Further genes annotated to more specific terms (150):
- Adh7 (alcohol dehydrogenase 7 (class IV), mu or sigma polypeptide)
- Ahnak (AHNAK nucleoprotein)
- Alx4 (aristaless-like homeobox 4)
- Arid5b (AT-rich interaction domain 5B)
- Arl13b (ADP-ribosylation factor-like 13B)
- Ascl1 (achaete-scute family bHLH transcription factor 1)
- Atf4 (activating transcription factor 4)
- Axin2 (axin 2)
- B3gat1 (beta-1,3-glucuronyltransferase 1)
- Bmper (BMP-binding endothelial regulator)
- Cd44 (CD44 antigen)
- Cdc42 (cell division cycle 42)
- Cdh6 (cadherin 6)
- Cdon (cell adhesion associated, oncogene regulated)
- Cdx1 (caudal type homeobox 1)
- Chmp1a (charged multivesicular body protein 1A)
- Chmp2b (charged multivesicular body protein 2B)
- Chmp4b (charged multivesicular body protein 4B)
- Chmp6 (charged multivesicular body protein 6)
- Chmp7 (charged multivesicular body protein 7)
- Chrdl1 (chordin-like 1)
- Crabp2 (cellular retinoic acid binding protein II)
- Ctnnb1 (catenin beta 1)
- Cxcl12 (C-X-C motif chemokine ligand 12)
- Cxcr4 (C-X-C motif chemokine receptor 4)
- Cyp11a1 (cytochrome P450, family 11, subfamily a, polypeptide 1)
- Cyp26a1 (cytochrome P450, family 26, subfamily a, polypeptide 1)
- Dach1 (dachshund family transcription factor 1)
- Dct (dopachrome tautomerase)
- Dlx1 (distal-less homeobox 1)
- Dlx2 (distal-less homeobox 2)
- Dnmt3b (DNA methyltransferase 3B)
- Dscam (DS cell adhesion molecule)
- Dtna (dystrobrevin alpha)
- Dusp6 (dual specificity phosphatase 6)
- Ednra (endothelin receptor type A)
- Ednrb (endothelin receptor type B)
- Egr2 (early growth response 2)
- Eif3e (eukaryotic translation initiation factor 3, subunit E)
- En1 (engrailed 1)
- En2 (engrailed 2)
- Epha2 (Eph receptor A2)
- Epha4 (Eph receptor A4)
- Ephb2 (Eph receptor B2)
- Erbb2 (erb-b2 receptor tyrosine kinase 2)
- Erg (ETS transcription factor)
- Fbln5 (fibulin 5)
- Flrt2 (fibronectin leucine rich transmembrane protein 2)
- Flrt3 (fibronectin leucine rich transmembrane protein 3)
- Foxf2 (forkhead box F2)
- Foxj3 (forkhead box J3)
- Gap43 (growth associated protein 43)
- Gask1b (golgi associated kinase 1B)
- Gbx1 (gastrulation brain homeobox 1)
- Gja1 (gap junction protein, alpha 1)
- Gjb3 (gap junction protein, beta 3)
- Gpc4 (glypican 4)
- Grk2 (G protein-coupled receptor kinase 2)
- H1f10 (H1.10 linker histone)
- Hand1
- Hexim1 (hexamethylene bis-acetamide inducible 1)
- Hgs (HGF-regulated tyrosine kinase substrate)
- Hoxa1 (homeobox A1)
- Hoxa2 (homeobox A2)
- Hoxb2 (homeobox B2)
- Hoxb3os (homeobox B3 and homeobox B2, opposite strand)
- Hoxc8 (homeobox C8)
- Hsp90aa1 (heat shock protein 90, alpha (cytosolic), class A member 1)
- Ift88 (intraflagellar transport 88)
- Igfbp5 (insulin-like growth factor binding protein 5)
- Inka1 (inka box actin regulator 1)
- Inka2 (inka box actin regulator 2)
- Irf6 (interferon regulatory factor 6)
- Ist1 (IST1 factor associated with ESCRT-III)
- Itga4 (integrin alpha 4)
- Kcne5 (potassium voltage-gated channel subfamily E regulatory subunit 5)
- Kit (Kit proto-oncogene receptor tyrosine kinase)
- Lbx1 (ladybird homeobox 1)
- Lef1 (lymphoid enhancer binding factor 1)
- Lgi4 (leucine-rich repeat LGI family, member 4)
- Lmo4 (LIM domain only 4)
- Lpar1 (lysophosphatidic acid receptor 1)
- Ltbp1 (latent transforming growth factor beta binding protein 1)
- Mapk1 (mitogen-activated protein kinase 1)
- Mapk3 (mitogen-activated protein kinase 3)
- Mdm2 (MDM2 proto-oncogene)
- Mef2a (myocyte enhancer factor 2A)
- Metrn (meteorin, glial cell differentiation regulator)
- Mki67 (antigen identified by monoclonal antibody Ki 67)
- Msx2 (msh homeobox 2)
- Myc (Myc proto-oncogene, bHLH transcription factor)
- Mycn (Mycn proto-oncogene, bHLH transcription factor)
- Myh10 (myosin, heavy polypeptide 10, non-muscle)
- Myh9 (myosin, heavy polypeptide 9, non-muscle)
- Nab2 (Ngfi-A binding protein 2)
- Nedd9
- Nefl (neurofilament, light polypeptide)
- Neurod1 (neurogenic differentiation 1)
- Neurod4 (neurogenic differentiation 4)
- Neurog1 (neurogenin 1)
- Ngfr (nerve growth factor receptor (TNFR superfamily, member 16))
- Nhlh1 (nescient helix loop helix 1)
- Nog (noggin)
- Notch1 (notch 1)
- Nrg1 (neuregulin 1)
- Nrp1 (neuropilin 1)
- Nrp2 (neuropilin 2)
- Ntf3 (neurotrophin 3)
- Ntrk2 (neurotrophic tyrosine kinase, receptor, type 2)
- Olfm1 (olfactomedin 1)
- Pappa (pregnancy-associated plasma protein A)
- Parm1 (prostate androgen-regulated mucin-like protein 1)
- Pbx1 (pre B cell leukemia homeobox 1)
- Pdcd6ip (programmed cell death 6 interacting protein)
- Pdgfra (platelet derived growth factor receptor, alpha polypeptide)
- Pkd1 (polycystin 1, transient receptor potential channel interacting)
- Plpp3 (phospholipid phosphatase 3)
- Plxna2 (plexin A2)
- Ranbp1 (RAN binding protein 1)
- Rara (retinoic acid receptor, alpha)
- Rdh1 (retinol dehydrogenase 1 (all trans))
- Ror1 (receptor tyrosine kinase-like orphan receptor 1)
- Rpsa (ribosomal protein SA)
- Rspo3 (R-spondin 3)
- Shc3 (src homology 2 domain-containing transforming protein C3)
- Shroom3 (shroom family member 3)
- Skil (SKI-like proto-oncogene)
- Sox8 (SRY (sex determining region Y)-box 8)
- Sp4 (trans-acting transcription factor 4)
- Tbx1 (T-box 1)
- Tbx2 (T-box 2)
- Tes (testin LIM domain protein)
- Tgfb2 (transforming growth factor, beta 2)
- Tgfbr2 (transforming growth factor, beta receptor II)
- Th (tyrosine hydroxylase)
- Tmsb4x (thymosin, beta 4, X chromosome)
- Trio (triple functional domain (PTPRF interacting))
- Tubb3 (tubulin, beta 3 class III)
- Tubg1 (tubulin, gamma 1)
- Tubg2 (tubulin, gamma 2)
- Tyr (tyrosinase)
- Tyrp1 (tyrosinase-related protein 1)
- Vps25 (vacuolar protein sorting 25)
- Vps36 (vacuolar protein sorting 36)
- Vps37a (vacuolar protein sorting 37A)
- Vps4a (vacuolar protein sorting 4A)
- Vps4b (vacuolar protein sorting 4B)
- Yaf2 (YY1 associated factor 2)
- Zic1 (zinc finger protein of the cerebellum 1)
- Zic2 (zinc finger protein of the cerebellum 2)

--------------------------------------------------

PROBLEM TO SOLVE>
Each line in the entries above, starting at the line with "- Mycn (Mycn" and ending at the line with "- Neurod4 (neurogenic differentiation 4)", is to be printed exactly, and only those lines.

SOLUTION TO THIS PROBLEM>
- Mycn (Mycn proto-oncogene, bHLH transcription factor)
- Myh10 (myosin, heavy polypeptide 10, non-muscle)
- Myh9 (myosin, heavy polypeptide 9, non-muscle)
- Nab2 (Ngfi-A binding protein 2)
- Nedd9
- Nefl (neurofilament, light polypeptide)
- Neurod1 (neurogenic differentiation 1)
- Neurod4 (neurogenic differentiation 4)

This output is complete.